§ **Data in this exercise**
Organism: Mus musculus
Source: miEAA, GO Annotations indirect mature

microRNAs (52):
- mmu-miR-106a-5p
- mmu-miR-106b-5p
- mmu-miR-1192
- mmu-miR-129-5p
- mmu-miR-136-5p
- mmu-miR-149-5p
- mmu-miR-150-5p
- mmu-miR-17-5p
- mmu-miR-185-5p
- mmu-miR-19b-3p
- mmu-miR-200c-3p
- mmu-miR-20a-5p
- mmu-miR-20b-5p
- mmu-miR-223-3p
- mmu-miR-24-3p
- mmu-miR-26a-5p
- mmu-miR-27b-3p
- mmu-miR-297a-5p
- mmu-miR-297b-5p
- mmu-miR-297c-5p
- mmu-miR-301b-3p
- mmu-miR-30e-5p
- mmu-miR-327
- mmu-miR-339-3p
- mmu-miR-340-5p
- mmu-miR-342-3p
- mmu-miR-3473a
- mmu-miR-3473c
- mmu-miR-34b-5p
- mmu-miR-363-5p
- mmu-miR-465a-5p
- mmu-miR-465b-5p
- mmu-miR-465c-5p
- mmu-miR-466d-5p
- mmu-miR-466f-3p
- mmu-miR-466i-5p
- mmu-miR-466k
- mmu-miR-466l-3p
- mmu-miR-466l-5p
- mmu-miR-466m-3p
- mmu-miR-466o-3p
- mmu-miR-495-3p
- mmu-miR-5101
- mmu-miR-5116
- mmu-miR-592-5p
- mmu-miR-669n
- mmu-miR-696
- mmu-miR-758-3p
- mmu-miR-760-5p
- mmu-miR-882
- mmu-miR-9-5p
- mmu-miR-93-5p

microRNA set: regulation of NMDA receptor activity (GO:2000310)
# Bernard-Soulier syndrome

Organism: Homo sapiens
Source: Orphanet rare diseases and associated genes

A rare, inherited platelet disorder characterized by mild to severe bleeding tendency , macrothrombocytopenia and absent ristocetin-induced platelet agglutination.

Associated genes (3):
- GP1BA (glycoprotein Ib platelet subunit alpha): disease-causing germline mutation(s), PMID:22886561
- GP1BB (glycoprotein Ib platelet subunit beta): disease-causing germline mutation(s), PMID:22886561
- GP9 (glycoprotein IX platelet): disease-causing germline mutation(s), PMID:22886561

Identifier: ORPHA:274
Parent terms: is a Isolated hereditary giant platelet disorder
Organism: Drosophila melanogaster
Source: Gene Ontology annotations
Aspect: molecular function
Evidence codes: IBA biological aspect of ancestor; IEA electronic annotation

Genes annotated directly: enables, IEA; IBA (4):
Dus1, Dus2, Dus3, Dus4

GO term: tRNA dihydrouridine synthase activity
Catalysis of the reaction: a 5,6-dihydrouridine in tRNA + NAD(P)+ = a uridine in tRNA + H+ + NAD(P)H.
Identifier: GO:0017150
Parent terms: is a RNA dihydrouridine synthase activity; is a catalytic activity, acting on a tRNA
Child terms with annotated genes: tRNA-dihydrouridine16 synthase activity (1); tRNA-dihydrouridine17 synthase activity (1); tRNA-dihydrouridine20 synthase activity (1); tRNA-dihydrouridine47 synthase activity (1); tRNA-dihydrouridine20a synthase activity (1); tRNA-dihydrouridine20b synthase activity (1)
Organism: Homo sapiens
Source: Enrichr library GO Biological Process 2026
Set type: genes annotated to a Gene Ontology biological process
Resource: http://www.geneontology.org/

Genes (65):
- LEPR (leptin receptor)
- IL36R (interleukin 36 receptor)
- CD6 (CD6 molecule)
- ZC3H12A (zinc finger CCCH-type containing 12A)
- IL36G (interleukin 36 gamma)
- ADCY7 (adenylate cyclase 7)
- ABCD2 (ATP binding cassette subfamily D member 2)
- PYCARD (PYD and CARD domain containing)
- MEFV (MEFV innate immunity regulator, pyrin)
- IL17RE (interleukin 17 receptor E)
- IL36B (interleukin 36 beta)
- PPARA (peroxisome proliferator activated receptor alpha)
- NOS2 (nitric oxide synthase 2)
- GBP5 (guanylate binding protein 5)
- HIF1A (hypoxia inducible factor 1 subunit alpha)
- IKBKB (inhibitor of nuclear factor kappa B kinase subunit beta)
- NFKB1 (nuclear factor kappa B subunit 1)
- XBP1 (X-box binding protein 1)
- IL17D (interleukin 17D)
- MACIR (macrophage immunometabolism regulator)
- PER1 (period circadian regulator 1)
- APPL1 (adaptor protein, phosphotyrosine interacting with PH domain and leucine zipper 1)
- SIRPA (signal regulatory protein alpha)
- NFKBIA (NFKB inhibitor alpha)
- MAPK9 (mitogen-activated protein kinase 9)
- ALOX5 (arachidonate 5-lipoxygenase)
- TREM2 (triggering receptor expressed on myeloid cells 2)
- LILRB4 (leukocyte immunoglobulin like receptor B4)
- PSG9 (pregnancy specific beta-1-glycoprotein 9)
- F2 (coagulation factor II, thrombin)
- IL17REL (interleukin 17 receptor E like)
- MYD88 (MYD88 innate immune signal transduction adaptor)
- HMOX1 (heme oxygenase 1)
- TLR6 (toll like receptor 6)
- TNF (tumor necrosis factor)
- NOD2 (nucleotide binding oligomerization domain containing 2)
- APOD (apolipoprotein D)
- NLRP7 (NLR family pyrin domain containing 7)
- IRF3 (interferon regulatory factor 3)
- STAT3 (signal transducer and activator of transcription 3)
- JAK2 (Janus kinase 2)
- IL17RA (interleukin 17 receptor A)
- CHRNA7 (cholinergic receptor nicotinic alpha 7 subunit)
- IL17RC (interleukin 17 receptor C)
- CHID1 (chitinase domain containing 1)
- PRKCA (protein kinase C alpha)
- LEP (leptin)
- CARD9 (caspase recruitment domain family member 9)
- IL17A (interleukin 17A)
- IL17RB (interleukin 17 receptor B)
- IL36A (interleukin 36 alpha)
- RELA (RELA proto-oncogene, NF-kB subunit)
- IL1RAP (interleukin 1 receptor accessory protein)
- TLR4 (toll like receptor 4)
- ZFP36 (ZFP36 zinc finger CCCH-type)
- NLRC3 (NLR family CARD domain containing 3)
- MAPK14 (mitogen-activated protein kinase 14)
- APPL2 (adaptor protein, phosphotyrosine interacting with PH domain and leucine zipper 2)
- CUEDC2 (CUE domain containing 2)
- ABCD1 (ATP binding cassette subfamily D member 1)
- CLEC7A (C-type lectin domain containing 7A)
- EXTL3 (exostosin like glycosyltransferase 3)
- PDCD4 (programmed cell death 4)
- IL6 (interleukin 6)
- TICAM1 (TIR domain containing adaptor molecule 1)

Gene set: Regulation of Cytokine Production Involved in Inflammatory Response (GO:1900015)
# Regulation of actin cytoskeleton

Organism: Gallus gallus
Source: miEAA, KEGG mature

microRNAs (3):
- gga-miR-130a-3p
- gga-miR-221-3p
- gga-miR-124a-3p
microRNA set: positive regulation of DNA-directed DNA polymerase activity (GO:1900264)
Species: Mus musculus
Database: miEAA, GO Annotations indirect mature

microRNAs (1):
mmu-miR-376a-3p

§ **What you are asked to do**
Starting at the line that contains "- mmu-miR-9-5p" and stopping after the line that contains "A rare, inherited", write out every line exactly as it appears above, and no other line.

§ **Exercise solution**
- mmu-miR-9-5p
- mmu-miR-93-5p

microRNA set: regulation of NMDA receptor activity (GO:2000310)
# Bernard-Soulier syndrome

Organism: Homo sapiens
Source: Orphanet rare diseases and associated genes

A rare, inherited platelet disorder characterized by mild to severe bleeding tendency , macrothrombocytopenia and absent ristocetin-induced platelet agglutination.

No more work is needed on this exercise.